Wilfred era immerso in un sogno confuso, quando il muso di Belle ha sfiorato la mano sinistra e ha aperto gli occhi nella stanza immersa nel buio, mentre le dita sfioravano dolcemente il capo della bestiola. Levato a sedere, ha visto un bagliore intermittente arrivare dalla zona giorno della casa, accompagnato da un bisbigliare indistinto, perciò si è alzato. È la patina del risveglio ad avvolgere la percezione della realtà, si passa la mano sinistra tra i corti riccioli castani, sulle palpebre e sulla barba che percorre la mascella volitiva ed il disegno morbido delle labbra. Cerca una maglietta a maniche corte, perché s’era addormentato con indosso i pantaloni blu di un semplicissimo pigiama di cotone, calpesta il pavimento a piedi nudi anche se il parquet non è sufficientemente riscaldato, l’aria che penetra dalle finestre socchiuse è umida. Belle lo affianca, sino a quando non è in soggiorno, abbiamo tralasciato la parentesi alla toilette, quando vi esce ha le mani profumate di sapone liquido, ché siamo innanzi a un gentiluomo. Sandrine Hammond è felicemente sistemata a casa di Wilfred, ha con sé Sansa e Gigì, la sua gatta. C’è anche Peter, suo figlio e suo Guardiano, ma non può vederlo. Arresta il passo tra i divani e l’ampio spazio dedicato alla cucina.

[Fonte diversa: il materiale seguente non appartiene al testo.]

One subsystem of 638_or_mb1_mdr_rdr_dp_mb2_lib_bz_fix (emmaatlls/git_repository_emma), a genome-scale metabolic model of an organism or community that the file does not name: 22 reactions and 28 genes.
The model file names no subsystems; reactions are grouped by the subsystem or pathway that their identifiers have in BiGG, VMH, KEGG or MetaCyc.

1. Adenylosuccinate synthase, EC 6.3.4.4
   L-Aspartate + GTP + IMP -> N6-(1,2-Dicarboxyethyl)-AMP + GDP + 2 H+ + Phosphate  (cytosol)
   Genes: PIEJJB_02624
   Rhea 15753, 15754; KEGG R01135; MetaNetX MNXR95495

2. Adenylsuccinate lyase, EC 4.3.2.2
   N6-(1,2-Dicarboxyethyl)-AMP <-> AMP + Fumarate  (cytosol)
   Genes: PIEJJB_02004
   Rhea 16853, 16854; KEGG R01083; MetaNetX MNXR95493

3. Adenylosuccinate lyase, EC 4.3.2.2
   (S)-2-[5-Amino-1-(5-phospho-D-ribosyl)imidazole-4-carboxamido]succinate <-> 5-Amino-1-(5-Phospho-D-ribosyl)imidazole-4-carboxamide + Fumarate  (cytosol)
   Genes: PIEJJB_02004
   Rhea 23920, 23921; KEGG R04559; MetaNetX MNXR108966

4. Phosphoribosylaminoimidazolecarboxamide formyltransferase, EC 2.1.2.3
   10-Formyltetrahydrofolate + 5-Amino-1-(5-Phospho-D-ribosyl)imidazole-4-carboxamide <-> 5-Formamido-1-(5-phospho-D-ribosyl)imidazole-4-carboxamide + 5,6,7,8-Tetrahydrofolate  (cytosol)
   Genes: PIEJJB_03159
   Rhea 22192, 22193; KEGG R04560; MetaNetX MNXR95639

5. IMP cyclohydrolase, EC 2.1.2.3, 3.5.4.10
   H2O + IMP <-> 5-Formamido-1-(5-phospho-D-ribosyl)imidazole-4-carboxamide  (cytosol)
   Genes: PIEJJB_03159
   Rhea 18445, 18446; KEGG R01127; MetaNetX MNXR100783

6. Phosphoribosylglycinamide formyltransferase, EC 2.1.2.2
   10-Formyltetrahydrofolate + N1-(5-Phospho-D-ribosyl)glycinamide <-> N2-Formyl-N1-(5-phospho-D-ribosyl)glycinamide + H+ + 5,6,7,8-Tetrahydrofolate  (cytosol)
   Genes: PIEJJB_03156
   Rhea 15053, 15054; KEGG R04325; MetaNetX MNXR99623

7. Phosphoribosylformylglycinamidine synthase, EC 6.3.5.3
   ATP + N2-Formyl-N1-(5-phospho-D-ribosyl)glycinamide + L-Glutamine + H2O -> ADP + 2-(Formamido)-N1-(5-phospho-D-ribosyl)acetamidine + L-Glutamate + 2 H+ + Phosphate  (cytosol)
   Genes: PIEJJB_02664 and PIEJJB_02692
   Rhea 17129, 17130; MetaNetX MNXR138721

8. Phosphoribosylaminoimidazole synthase, EC 6.3.3.1
   ATP + 2-(Formamido)-N1-(5-phospho-D-ribosyl)acetamidine -> ADP + 5-amino-1-(5-phospho-D-ribosyl)imidazole + H+ + Phosphate  (cytosol)
   Genes: PIEJJB_02699
   Rhea 23032, 23033; MetaNetX MNXR138720

9. Aspartate carbamoyltransferase, EC 2.1.3.2
   L-Aspartate + Carbamoyl phosphate -> N-Carbamoyl-L-aspartate + H+ + Phosphate  (cytosol)
   Genes: PIEJJB_00270
   Rhea 20013, 20014; KEGG R01397; MetaNetX MNXR96080

10. Dihydroorotase, EC 3.5.2.3
   (S)-Dihydroorotate + H2O <-> N-Carbamoyl-L-aspartate + H+  (cytosol)
   Genes: PIEJJB_00271
   Rhea 24296, 24297; KEGG R01993; MetaNetX MNXR97428

11. CTP synthase (glutamine), EC 6.3.4.2
   ATP + L-Glutamine + H2O + UTP -> ADP + CTP + L-Glutamate + 2 H+ + Phosphate  (cytosol)
   Genes: PIEJJB_00015
   Rhea 26426, 26427; KEGG R00573; MetaNetX MNXR96945

12. Dihydoorotic acid dehydrogenase (quinone8)
   (S)-Dihydroorotate + Ubiquinone-8 -> Orotate + Ubiquinol-8  (cytosol)
   Genes: PIEJJB_00661
   Rhea 28687, 28688; MetaNetX MNXR97418

13. Orotate phosphoribosyltransferase, EC 2.4.2.10
   Orotate + 5-Phospho-alpha-D-ribose 1-diphosphate -> Orotidine 5'-phosphate + Diphosphate  (cytosol)
   Genes: PIEJJB_02612
   Rhea 10380, 10381; KEGG R01870; MetaNetX MNXR102231

14. Orotidine-5'-phosphate decarboxylase, EC 4.1.1.23
   H+ + Orotidine 5'-phosphate -> CO2 + UMP  (cytosol)
   Genes: PIEJJB_00275
   Rhea 11596, 11597; KEGG R00965; MetaNetX MNXR102190

15. Dihydoorotic acid dehydrogenase  irreversible, EC 1.3.99.11
   (S)-Dihydroorotate + O2 -> Hydrogen peroxide + Orotate  (cytosol)
   Genes: PIEJJB_00661
   Rhea 15441, 15442; MetaNetX MNXR97426

16. Glutamine phosphoribosyldiphosphate amidotransferase, EC 2.4.2.14
   L-Glutamine + H2O + 5-Phospho-alpha-D-ribose 1-diphosphate -> L-Glutamate + Diphosphate + 5-Phospho-beta-D-ribosylamine  (cytosol)
   Genes: PIEJJB_02698
   Rhea 14905, 14906; KEGG R01072; MetaNetX MNXR100287

17. Phosphoribosylglycinamide synthase, EC 6.3.4.13
   ATP + Glycine + 5-Phospho-beta-D-ribosylamine <-> ADP + N1-(5-Phospho-D-ribosyl)glycinamide + H+ + Phosphate  (cytosol)
   Genes: PIEJJB_02640
   KEGG R04144; MetaNetX MNXR103139

18. GAR transformylase-T, EC 2.1.2.-
   ATP + Formate + N1-(5-Phospho-D-ribosyl)glycinamide -> ADP + N2-Formyl-N1-(5-phospho-D-ribosyl)glycinamide + H+ + Phosphate  (cytosol)
   Genes: PIEJJB_02616
   Rhea 24829, 24830; KEGG R06974; MetaNetX MNXR100042

19. IMP dehydrogenase, EC 1.1.1.205
   H2O + IMP + NAD+ -> H+ + NADH + Xanthosine 5'-phosphate  (cytosol)
   Genes: PIEJJB_03076 or (PIEJJB_00401 and PIEJJB_03074 and PIEJJB_03076)
   Rhea 11708, 11709; KEGG R01130; MetaNetX MNXR100830

20. GMP synthase, EC 6.3.5.2
   ATP + L-Glutamine + H2O + Xanthosine 5'-phosphate -> AMP + L-Glutamate + GMP + 2 H+ + Diphosphate  (cytosol)
   Genes: PIEJJB_01313 or PIEJJB_01422 or PIEJJB_03135
   Rhea 11680, 11681; KEGG R01231; MetaNetX MNXR100384

21. Phosphoribosylaminoimidazolesuccinocarboxamide synthase, EC 6.3.2.6
   5-amino-1-(5-phospho-D-ribosyl)imidazole-4-carboxylate + L-Aspartate + ATP -> (S)-2-[5-Amino-1-(5-phospho-D-ribosyl)imidazole-4-carboxamido]succinate + ADP + H+ + Phosphate  (cytosol)
   Genes: PIEJJB_02645
   Rhea 22628, 22629; KEGG R04591; MetaNetX MNXR108987

22. YUMP synthetase
   Alpha-D-Ribose 5-phosphate + Uracil <-> H2O + Pseudouridine 5 phosphate  (cytosol)
   Genes: PIEJJB_02485 or PIEJJB_03041 or PIEJJB_03755 or (PIEJJB_00525 and PIEJJB_03842)
   MetaNetX MNXR103310

Genes: PIEJJB_02004, PIEJJB_02624, PIEJJB_03159, PIEJJB_00270, PIEJJB_00015, PIEJJB_00661, PIEJJB_00271, PIEJJB_03156, PIEJJB_02616, PIEJJB_02698, PIEJJB_01313, PIEJJB_01422, PIEJJB_03135, PIEJJB_03076, PIEJJB_00401, PIEJJB_03074, PIEJJB_00275, PIEJJB_02612, PIEJJB_02640, PIEJJB_02699, PIEJJB_02645, PIEJJB_02664, PIEJJB_02692, PIEJJB_02485, PIEJJB_03041, PIEJJB_03755, PIEJJB_00525, PIEJJB_03842

Subsystem: Purine and Pyrimidine Biosynthesis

Enid è seduta sul divano con la miglior visuale sulla TV, benché abbia tutt'altro per la testa che la risoluzione di un caso di stupro incestuoso, per sua fortuna. Le gambe sono incrociate sulla seduta, il busto sostenuto da tre cuscini a ridosso del bracciolo sinistro, le braccia sono mollemente abbandonate sul grembo, ha lasciato i lunghi capelli castani sciolti ed attraversati da riflessi color mogano, sembrano un tessuto pregiato attorno alla testa, la sua carnagione è diafana, il viso ha lineamenti delicati, distesi in un'espressione quieta, gli occhi verdi si chiudono e si aprono lentamente, la bocca carnosa è socchiusa, il respiro profondo è regolare. Indossa una camicia da notte bianca e una vestaglia leggera altrettanto corta, le gambe sono coperte da un plaid rosso fuoco, ha un paio di calzini bianchi con ricamato il muso di un panda sul dorso dei piedi. C'è Estia, nella cesta con il guanciale azzurro, chr alza appena il capo nel sentir arrivare Wilfred mentre sul puff di vimini è acciambellato Doctor Watson, ridotto a uno sparuto mucchio di ossa, quasi cieco, totalmente afono con la pelliccia bianca, così differente dal fiero Maine Coon parlante che l'Arcangelo Michele donò alla sua salvatrice, Enid. Questa si accorge dei passi, trasale involontariamente, si raddrizza per cercare il telecomando. «Amore, scusami.» mormora, la voce è soave, un suono basso e carezzevole: «Ti ho disturbato?» domanda, soffoca uno sbadiglio con la mano. Il braccio si tende vero di lui, invitandolo a prendere posto accanto a lei.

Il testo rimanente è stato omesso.